Study looks to improve confidence in natural appearance

Two dark-haired women smiling and looking at the camera.

A new study by Marisol Perez, professor of psychology and associate dean of graduate initiatives at ASU, hopes to demonstrate the impact that strengths-based interventions can have on specific groups, such as the Hispanic/Latino community. Photo courtesy Omar Lopez/Unsplash

February 27, 2023

Nearly half of all teens have reported experiencing one or more forms of cyberbullying, with a majority reporting bullying centering around appearance or ethnic background. This appearance-based pressure can impact long-term self-esteem, confidence, physical and mental health.

A new study by Marisol Perez, professor of psychology and associate dean of graduate initiatives at Arizona State University, hopes to demonstrate the impact that strengths-based interventions can have on specific groups, such as the Hispanic/Latino community.

Currently, there are 35 million Latino youth in the United States and over 2.4 million Hispanic/Latinos reside in Arizona. With the support of the Dove Self-Esteem Project, Perez is launching “Celebrándome: Building self-confidence in Hispanic/Latinx Youth.” This project is expanding access to an evidence-based curriculum intended to improve beauty and appearance standards in Hispanic youth.

Perez previously launched initiatives for body positivity and hair positivity among African American youth.

Celebrandome (Celebrating Me) is a body confidence workshop that aims to increase children’s body satisfaction and self-esteem. The 60–90 minute workshop is implemented in person and is led by a facilitator in a group format with up to 15 children. The workshop involves having children think about the pressures they feel to change their appearance, ways to stop negative thoughts related to their bodies and ways to celebrate what our bodies allow us to do.

The curriculum is designed for teachers or any adult who's in charge of a youth group, such as Girl or Boy Scouts, coaches or community leaders. 

Eligible participants in the workshop will be compensated $100 to $150. To be eligible, children must be between 11 to 16 years old and identify as Hispanic, Latino or LatinxGender-neutral noun or adjective for a person from, or whose ancestors were from, a Spanish-speaking land or culture or from Latin America..

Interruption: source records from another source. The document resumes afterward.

# Protein biosynthesis > organelle machinery > mitochondrial ribosome biogenesis > large ribosomal subunit proteome > component bL22m

Organism: Oryza sativa Japonica Group
Source: MapMan bin assignment (MapMan store resource 541)

Genes assigned to this bin (1):
- LOC4326653 (uncharacterized LOC4326653)

Identifier: 17.6.1.2.20
Parent terms: is a Protein biosynthesis > organelle machinery > mitochondrial ribosome biogenesis > large ribosomal subunit proteome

“This project is funded by the Dove Self-esteem Project, whose philanthropic mission is to increase the body confidence of all youth worldwide,” said Perez. “They hire researchers and experts in the field to create curriculum that is rigorously tested and then they disseminate it to everyone for free. What is awesome about this is that when we're done with the research, all of our materials will be available for free for anybody to use.”

Evidence has shown that young children are exposed to appearance-based pressures on a daily basis, through channels such as social media, television and in print advertisements, and it has been shown to impact self-esteem even as early as 5 years old.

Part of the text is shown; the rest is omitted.